Это аукается «Людям среди деревьев» как минимум одной проблемой: целые куски текста банально хочется пропустить, чего огромной «Маленькой жизни» чудом (в этот раз, как мы помним, без чудес) удавалось избегать. Некоторые фрагменты здесь выше всяких похвал — например, бесподобный «детский» зачин о смерти матери или отличная финальная глава, в которой Нортон в меру своего педагогического таланта пытается усмирить строптивого сынишку, — но в середине книга заметно грузнеет. Казалось бы, вот они, неизведанные джунгли и кулуарные научные войны — есть где развернуться, но Янагихару будто смущают открытые романные пространства: ей комфортнее работать с чем-то, что находится на расстоянии вытянутой руки; с чем-то глубоко личным, нутряным.

Не то чтобы это было недостатком, но нутряного в «Людях» как раз меньше, чем в «Маленькой жизни», - не зря ведь главный рассказчик с удовольствием ломает шеи лабораторным мышам. Янагихара умышленно сужает эмоциональный горизонт своего героя (и соответственно всей истории), и дело здесь не только в том, что мышек жалко: после какого-то момента понимаешь, что Нортон Перина, в общем-то, не только средний человек — к старости это становится совсем уж очевидным, — но и средний ученый. Единственное значительное открытие фактически сваливается ему на голову, а в остальном — лишь рутинная лабораторная работа да статьи в не самых передовых научных журналах. Во всех смыслах посредственность — откуда тут взяться нутряному. При этом Янагихара восхитительно работает с характером: герой так и не превращается в антигероя, но методично, глава за главой, мутирует из гениального ученого в кого-то не слишком приятного.

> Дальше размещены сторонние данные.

Paper: PMC8224226
Gene lists read by software from the paper's tables and supplementary files (Rummagene). Names were converted to human gene symbols, whatever the organism studied; row order is not kept.

Column: Table_3.xlsx-Screening_of_DEPs-GenName
Caption: The names of the repository/repositories and accession number(s) can be found in the article/ **Supplementary Material**  Click here for additional data file
Genes (106): RTN1 PRR36 PRELP ITM2C SERPINI1 GABRA1 ANLN HSPB1 ALDH1A1 RPL35 PREPL PIK3R4 ATAD1 GAPVD1 ARL2 ABHD16A RPL8 ETHE1 ADSS2 BASP1 SV2B UQCRC1 COL6A3 PIGK SNCB ITPK1 IQSEC1 YWHAB TFG RIMS1 DBNL STXBP5 NEFH MAP2 GNG4 COL1A1 QDPR PPIA PDE1B ACTR3 PPM1E RPL4 RPS8 MRPL2 VPS29 TH DYNLRB1 FKBP11 CD47 KRT1 RUVBL2 MARCKS GNAZ PRDX4 ATG9A PSMA3 SRSF7 APOA1 PHACTR1 FLNC UBE2K PRDX6 H1-4 MAG CRIP2 RPL24 TPM1 GFAP THY1 RPS28 CBR1 CALM2 COXFA4 GAP43 LAMTOR2 OPALIN ANXA2 SFXN5 NCEH1 UQCRH RPLP1 DBI CYRIB CHP1 PALB2 CDS2 BCAS1 CAB39 ASAP1 GOT1 AP1B1 SLC25A4 CLDN12 SNAP25 DNAJB1 TARDBP VDAC3 SERINC1 BAG6 CSTB MGLL MRPL28 RPL3 MOG H1-0 CLIC4
Paper: PMC11079515
Source: Rummagene, which extracts columns of genes from supplementary tables. Genes are given as human symbols even where the study used another organism, and not in the table's order.

Column: ir-2023-00115.nxml-Table_2-DNA_methylation
Genes (10): CD274, CDKN2A, EVL, HLTF, IGF2, IGFBP3, MGMT, QKI, SST, TFAP2E
Source: Rummagene, which extracts columns of genes from supplementary tables. Genes are given as human symbols even where the study used another organism, and not in the table's order.

Genes (6): SIRT1 SIRT2 SIRT3 SIRT4 SIRT5 SIRT6
Column: ijms-23-15119.nxml--Name
Caption: inhibitors are presented in the last section of this review and are summarized in **Table 2**  The role of sirtuins in GC and known factors regulating their activitySIRT1synthetic: S17834, SRT1720;SIRT2SIRT3synthetic: acetyl-CPS1,1,4-DHP derivative;SIRT4synthetic: DMS-CPS, HMG-CPS1, acetyl-CPS1;SIRT5synthetic: succinyl peptide, DMS-CPS, HMG-CPS1, UBCS039;SIRT6synthetic: tempol, copper-zinc superoxide dismutase (SOD1) mimetic, pyrrole (1,2a) quinoxaline derivative, UBCS039;

Paper: PMC9737976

Еще одна вещь, которая удается Янагихаре столь же восхитительно — язык, который, как теперь ясно, оказался в арсенале писательницы задолго до «Маленькой жизни». В таких случаях всегда нужно делать поправку на перевод, но кто бы ни был виновником торжества, для читателя это однозначное пиршество: в сдержанной, местами даже скупой прозе Янагихары то и дело вспыхивают образы, рассказывающие о том, в чем сюжет признаваться не желает. Только послушайте, как автор забирается в черепную коробку своего героя:

«…это был поток, темная перевязь рук и ног от разных мыслей, отвратительная, липкая сумятица сплетенных частей тела и воплей, какая встречается только в кошмарах».

Такие кусочки не на шутку завораживают, хотя в отрыве от текста это вряд ли получится как следует объяснить — Янагихара работает именно с образами, и никакой самодостаточной языковой эквилибристики здесь нет.

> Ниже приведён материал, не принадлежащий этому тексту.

Column: ALZ-20-6205-s001.xlsx-Sup_Table_6C-Names
Genes (1332): NUCB1 TGFBR3 CDH4 CENPF ATOX1 HAVCR2 ARMH4 BCAN RAD23B MAN1C1 POSTN GSR LGMN NEU1 ECM2 SPINK6 IGFBP2 CALM1 TGFBI CKB EFEMP1 VAMP2 RBP4 PAPLN LRRC4B PAMR1 ANGPTL7 SYT1 PCDH8 DSC3 RAB1A C3 SUSD5 CADM1 JAM2 A4GALT CHI3L2 HAPLN2 DPT PLGLB2 B3GNT9 NAGLU CD99 CHRDL1 VTN DGCR2 COL18A1 LGALS1 CFI ADGRL3 CD99L2 KRT222 PRDX6 MERTK ADIRF ACTA1 LYVE1 SLITRK4 CFL1 NDRG2 ACYP2 WDR11 NLGN4X PPIC MIF CA2 NOTCH2 PTGDS CAMK2G HSP90B1 BGLAP PEBP1 C1QA COL4A2 GGH ADAMTS8 GSTO1 B2M CDH15 PDGFD NRP1 TUBA1B AFM LUM LINGO3 PTPRN ICAM1 AGT MGAT1 ADAM9 WFIKKN1 HTRA1 KRT16 PCMT1 KRT12 POFUT4 OMD COL6A1 HP TNNC2 CD5L IGFALS ITM2B TPBG CTSD CFHR2 SCG2 USH2A PTPRG CEND1 COL1A2 FRMPD1 ALDH1A1 QPCT CA4 APOC1 PDGFB CHI3L1 FBLN2 PRRG1 CD14 TMEM132E VIM MIA S100A6 RTN4RL1 UNC5B GPR37 ACTC1 QDPR NAXE NDRG4 ATP6AP2 TWSG1 CNTNAP2 DRAXIN TMSB10 CTSL HEPACAM NENF GNAS TFRC TMSB4Y LGALS3 PEPD P4HB PRSS23 B4GAT1 CCER2 NRN1 MAN2A2 PLS1 APOA1 KRT2 TPD52 NPTX2 FGL2 PLD4 HDHD2 TIMP2 CHST3 NPDC1 PGM1 VIT SLC3A2 ADA2 STC2 FABP5 CHIT1 CPE MAN1B1 IL18BP SELENOF LAMA5 NEO1 GOLM1 GMFB METRN CD59 IFNAR1 DLK2 MT1H GDI2 FOLR3 KRT28 CEL RCN2 DNAH5 XXYLT1 ACHE PLG PLXNB1 PIK3IP1 KIAA1549L CALY TPM1 C6 MT3 TYRO3 HRG LRTM2 FCGR2A OGN MDGA1 UBA52 C7 MANEAL CDH18 LSAMP A2M BCHE LAMP2 MPZ GALNT18 BMP1 OLFM1 FSTL3 ADAMTS3 C4BPB SHISA5 ACTG1 DBH PDIA3 IDS CXCL12 CDH13 ZNF648 STMN3 PCSK9 NRP2 DCC VAPB CHGA PSAP CNDP1 JCHAIN FBLN7 RNASE1 CHID1 CNTFR PRDX1 F5 GALNS YIPF3 SELPLG PBXIP1 HPRT1 CGREF1 ASTN1 NXPH1 CD163 AKR1A1 C4B C8G CYCS GAA ACTBL2 LTBP1 SNED1 ENPP2 CDH3 MARCKS GALNT2 CTBS PPIAL4G METRNL PLEKHB1 NAGA PGRMC2 ANGPTL2 C1QTNF5 ADAM10 SFRP4 CNTN2 ERAP1 RECK MFRP ATF6B APOA4 KCTD12 IGFBP4 B4GALNT1 BLMH LYZ SERPINA7 DBI SPINK1 SIGLEC5 TNXB GGCT SPOCK2 LAIR2 LDHA F9 CACNA2D1 AJAP1 CRYM CAMK2D IDH1 A1BG SST ARHGDIA PGAM1 BASP1 RMDN3 GALNT13 CXCL16 GZMH SERPINI1 FCGR3A NRXN3 FAM174A TIE1 TNR MDK HFE NHLRC3 CYTL1 C1QB PALM XAB2 HBA1 CPN1 CD200 PGLYRP2 CLUL1 DEFA1 PLAUR DNASE2 NCAM2 GRIA2 CRISP3 HYI OXT PRNP FAIM2 CACNA2D2 IGSF1 LDHC CFD LINGO1 CAPG PSAT1 EPHA4 ST3GAL6 ADGRB1 SCG5 DES SYT7 ADAM15 SEZ6 NEFL ITIH1 RGMA NCAN SERPINA10 CST6 DDT CAMK2A LAIR1 DIPK2B PKM TKT ITIH5 DPEP2 YWHAZ NID2 THBS4 IGF2 EFCAB14 MINPP1 CRELD1 EXT2 ADGRB3 PAM VGF CAT SOD3 OPCML FCGR2C C1QL3 PCOLCE EFNB2 IFI30 PLOD3 PCDH9 MAPT FAP PVALB GAP43 SIGLEC14 WDR1 LRIG1 SPINT2 ENPP4 PCDHGC5 GSTP1 HAPLN4 NQO2 SPOCK1 GPNMB HPX SERPINA3 MST1 TAGLN3 KRT1 ENPP5 APLP1 PCDH10 GALNT7 NCSTN KLKB1 ABCA2 SERPINE2 ENPP6 PTN GAS6 NLGN3 LBP S100A7 CDH2 GOLIM4 NEDD8 MATN2 AXL AGA PRG4 FGB GALNT1 DAG1 CTSK CPM IGFBP5 LDHB CALML5 UGT8 C1QTNF4 MOG UACA NPTXR VSTM2A PVR XPNPEP1 GPX3 MT1B SMOC1 DCD PRDX4 TMEFF1 LOC102724971 FGA EXT1 PCDHAC2 PROC LAMB2 CD93 TALDO1 MRC2 VAMP3 RELT PGRMC1 MELTF THBS2 C1S YWHAH GNS PRKCSH TTR LAMA4 NBL1 RARRES2 CELSR2 ADGRB2 MEGF8 PHLDB3 COL1A1 FGFR3 SBSN PLD3 FURIN SUN3 SEMA3A SERPINA1 LYNX1 HGFAC ST8SIA5 RAB1B FSTL1 CPB1 AMY2B APOB UBQLN2 DDB1 CBR3 CRB2 EXOC3L4 SELL PDGFRB EMILIN2 CDKL1 SEMA4D PLXNA2 EDN3 PDIA4 ITIH2 CPVL DCBLD2 OMG LRP11 ROBO4 PEBP4 GASK1B KRT26 GMFG SPP1 SERPING1 IGFBP7 ATP6AP1 GRB2 PTPRN2 COL6A2 PCP4 CARTPT CBR1 GGT7 VAPA ROBO1 MMP11 LTBP4 EFNB1 LCP1 GC AMY1A IMPA1 ULBP2 RBP3 AP2B1 MSN PDYN KRT14 AKR1B15 AP2A2 CSPG4 VCAM1 SPARC COLEC11 GLDN FAM20B CFH FCGR3B MAN2B1 APMAP CFHR3 TATDN1 NUCB2 NXPH4 PRKAR1A CRHBP ADCYAP1 OAF BDNF HBZ CDH11 ELN PTPRZ1 CPAMD8 HPR APOE TEX15 VAMP1 ABHD14A SIL1 PPIAL4A CCL14 PRCP CALR NGFR RTN1 RCN1 TMEM132D CLEC3B F10 CANT1 LSR BPNT2 LRIG2 S100B UBQLN1 METTL18 SYT11 PROS1 GLOD4 RPN2 ALCAM WFIKKN2 CSF2RA ICAM5 GPR158 HSPB1 FMOD MMP2 CDH9 BCAM MAN1A1 B3GALNT1 OLFML2A XYLT1 UBE2V1 FSTL4 PGAM4 PCSK1N PPIAL4D AMY2A CBLN4 PLGLB1 EFNA3 GNPTG DDR1 ST6GALNAC1 LTA4H CDH1 TUBA1A KRT9 VASN TPPP3 PCSK6 MEGF10 GFRA2 SPARCL1 HEXB GNRH1 CSF1R PCSK5 COMP NRXN1 ADAM11 NUTF2 NRCAM FRZB BGN MSTN PRELP DSC2 IGLL1 PLA2G15 DLST IGLL5 AZGP1 SORCS3 COTL1 ITGA7 LILRA2 CP NSG1 CDH10 CHST8 COL14A1 CPXM2 FRRS1L TK2 EFNA1 PPIB FN1 SCN4B GRN EPHB6 MGAT3 SEMA3F VWA1 KRT18 CTSA TNFRSF21 THBS1 APOF SHBG LRP1B GOLM2 FUCA2 HJV NRGN NTRK2 SH3BGRL NPTN MDN1 PDIA6 PLXNA1 ANPEP TPM2 GALNT10 DOCK10 MSLN CTHRC1 LMAN1 MFGE8 KRT27 SCN3B ALB ADM ORM1 DCN GLG1 MMRN2 LAMA2 TF CLSTN1 CD81 EPHA10 ECM1 RIDA F13A1 NLGN2 PPIA TMEM59L MIA3 MESD GRIA4 DMKN SPON1 WFDC1 EPHB2 C1QTNF1 SORCS2 PLXNB2 RNASE4 CNTN6 MYDGF SERPINF1 SCRG1 MANSC1 PTPRF FSTL5 GSS ABCB9 SLPI CCK KLK11 TNFRSF12A CTSO MEGF9 HSPA8 DPP6 GALNT16 HSPA2 ANXA1 TIMP4 HS6ST2 CSF1 SLITRK5 CHAD CTSC CACNA2D3 FBLN5 MRC1 EMILIN3 SCG3 ASPH SEMA3B CD320 MT1F SDF4 TMEM132A SEZ6L2 QSOX2 PROZ NLGN1 COCH FREM2 APOA2 FSCN1 CTSF SOD1 ADAMTS1 POTEF NPEPPS CLU TMCC1 KRT24 OLFM2 DNER IGFBP3 ORM2 TMEM25 TMPRSS13 CLASRP NELL2 ACTG2 MGP COLEC12 ABI3BP PPIAL4E MAN2B2 EFEMP2 GDI1 HBB CRISPLD1 WSCD1 LCN2 AQP4 GDA WBP2 HSPA1A ENO1 KNG1 MDGA2 CNTNAP4 CNTNAP5 CTSB IL1RAP SHISA6 PCSK1 PLXNB3 IGSF8 SLC39A12 DNAJC3 MT1A ISLR2 RPS27A SEMA6A LGI1 FCN3 CLSTN3 F13B SLC39A10 PRSS2 NPC2 MDH1 S1PR1 ANG APOD TXNDC17 KRT6B ANXA5 SHISA7 MAN2A1 GOT2 ESD HYOU1 GALNT15 FLNA TNFRSF1A MGAT2 SLC6A1 PLBD2 HLA-G DLD TMED7 PGK1 CADM3 YWHAQ UBE2L3 CLEC11A PARK7 MMP14 PLOD1 ACAN ENDOD1 PNOC ACP2 CTSH CA11 PCDH1 FBN1 STAB1 BMP6 TBCA DEFA3 FAM171A1 FAT2 PDGFA FGFR2 CHST12 PRDX2 FAM3C PLXDC2 TREM2 NTRK3 LIPA YWHAB SORCS1 ERBB4 CRTAC1 CTSV JAM3 EHBP1L1 CPQ CNTN1 CPN2 B3GNT2 MAN1A2 PCSK2 FKBP2 C16orf89 C9 NFASC SIRPB1 GOT1 COL3A1 CBLN2 GLA CA1 NTM SMPD1 PTPRS LOC102723407 FBLN1 CEMIP ADAM23 F12 SPINT1 SHH PRDX5 TAFA5 C4BPA PREP COL12A1 SERPINA4 KRT5 TMEM132B PTPRR BTD APOL1 SMPDL3A AGRN CFB OLFML3 CD55 FGG SIRPA HABP2 VWC2 SAA1 SERPINA6 CLIC4 RAB35 ST6GAL2 SELENBP1 MDH2 STK31 F11 IL6ST NELL1 NECTIN1 RGMB GPLD1 FOLR1 GLRX MXRA8 KDM2A RNASE2 ACE ST8SIA3 UBC ARSA CD109 GABARAPL2 CALB2 IGLON5 LAMC3 SHISA4 FKBP1A PLXDC1 PPT1 ASAH1 DPP10 UCHL1 WFDC2 TNC GSN SEMA6B LDHAL6A NTNG1 PPP5C C11orf87 HEXA TCN2 PRRT2 CLMP CHST15 LOX COL15A1 SERPIND1 CYRIB KIAA0319 PTPRJ APCS CBLN3 B4GALT1 GINM1 SPON2 C1orf56 HSPE1 FAH LCAT HSPG2 LAMP5 PTPRK S100A1 FGFR1 LRRTM2 TXN PGK2 SH3BGRL3 HYAL1 PROCR ACYP1 STX12 APOH TGOLN2 GPR37L1 PIANP EXTL2 TAC3 HSPA5 MT2A TPP1 APOC3 JAG1 TRIM3 TFPI TIMP1 EMILIN1 SORL1 UBQLN4 SORT1 MT1X MT1E GFRA3 SLC38A10 IL1RAPL1 GM2A MANBA AHSG SERPINB1 C4A CDH6 NSF IFNAR2 ADAM22 CDH20 ATP1B1 IGFBP6 MXRA7 STMN1 HSPA13 CNR1 GANAB PLD5 QSOX1 PI16 ADAMTS2 SAA4 NICOL1 SNCG POTEE NRXN2 ZP2 COL21A1 CA10 AEBP1 SLC5A5 FAM20C VWF SEMA6D DSG2 DMXL2 PGLS CBLN1 ITGBL1 NPM1 C8A PODXL2 NPPC CFP LMAN2 CRABP1 NOTCH3 PITHD1 GPC4 ENTPD6 OSCAR CACHD1 MAG IGFBPL1 CDH5 FUCA1 NLGN4Y NPTX1 FOLR2 EIF4G3 INHBB DPP7 MB SOD2 PRSS1 TXNDC5 C8B SERPINA5 SSC5D LRG1 VNN1 ALDOC BST1 PCDH7 EPHA5 FITM1 GDF11 LAMP1 SLITRK1 SEMA3G ATP1A2 CNTN4 SCGB1A1 SEMA6C PON1 LRP1 DNAAF1 KIT NCAM1 FABP3 CD9 HK1 ITM2C KLK7 PPIAL4C SCUBE2 RNF13 SIAE FCGBP PCDH17 APLP2 CETP SHISA8 GAPDHS CALB1 CST3 HEG1 MFAP4 HS6ST1 YWHAG CDH8 SELENOM SCN2B POTEI SNCA ERP44 STMN2 RTN4R POMGNT1 FAM234B PZP NCMAP STMN4 ITIH4 CANX GALNT6 PLTP CPD TGM4 CDH22 SEMA7A VMO1 CHL1 TPST1 CPB2 PRAP1 LTBP2 TMSB4X DIPK1C SEMA3C ICAM2 NPY AMBP NDST1 ENO2 ANXA2 GPC1 SPRING1 MCAM PENK CXADR SERPINB6 EIF4B MYOC BLVRB APOC2 KITLG CUTA TMEM132C NID1 GPI S100A4 UBB CADM2 NEGR1 VCL CLSTN2 KIAA0319L ITIH3 ACTA2 RELN APP MASP1 LGALS3BP ESAM SPOCK3 CDH7 CLN5 LFNG SIRPG TAC1 EPHA7 HS6ST3 IGF2R ALDOA C1QC INPP5D SERPINF2 PTPRT CHGB CSTB PRRT3 RTBDN ISLR SMPDL3B PON3 EGFR SGCE CAMK2B C1QTNF3 SELENOP LAMC1 COL28A1 ACTB RTN4RL2 PTPRD SRGN C5 UNC5D ART3 LTF VCAN MT1G IGSF21 CADM4 BSG SRPX SERPINC1 EFNB3 SEMA4C PCDHGC3 LAMB1 PIGR CTSS C1RL CD248 CFHR1 GLO1 L1CAM DTD1 CLIC1 RNASET2 B3GAT3 SF3A1 TAGLN FETUB GALNT17 TAFA2 SEZ6L SCUBE1 APOM LRRC4 EPDR1 GAPDH CSPG5 MLEC CCDC126 KRT10 CORO1A DDAH1 THY1 LY6H CNTN3 CHRD SYT2 C1R HLA-DRA COL6A3 CNTN5 C2 PCYOX1 STX1B LRP8 DKK3 SULF2 TPI1 UNC5C VSIG4 OPTN CTSZ SLIT1 DPP3 SEL1L ADGRL1 YWHAE CHST10 LRRN1 RNASE6 ADAMTS4 ATRN ROBO2 VSTM2B COL5A1 HBD PFN1 CCN2 UQCC4 MGAT5 FTH1 COL4A1 MMP17 TUBA1C ECRG4 TRHDE HSPA9 SEMA4B ACACA GBA1 ICOSLG KLK6 SKP1 CD44 F2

Собственно, подводить промежуточный итог в случае «Людей…» тоже придется с помощью образов — «темная перевязь рук и ног» лучше всего подойдет для ответа на резонный вопрос «О чем книга?». И если у вас сейчас опять возникла надежда, что перед вами вторая «Маленькая жизнь», попробуйте вспомнить, с каких откровений мы сегодня начинали: нет, это совсем другая книга; да, это отличный роман.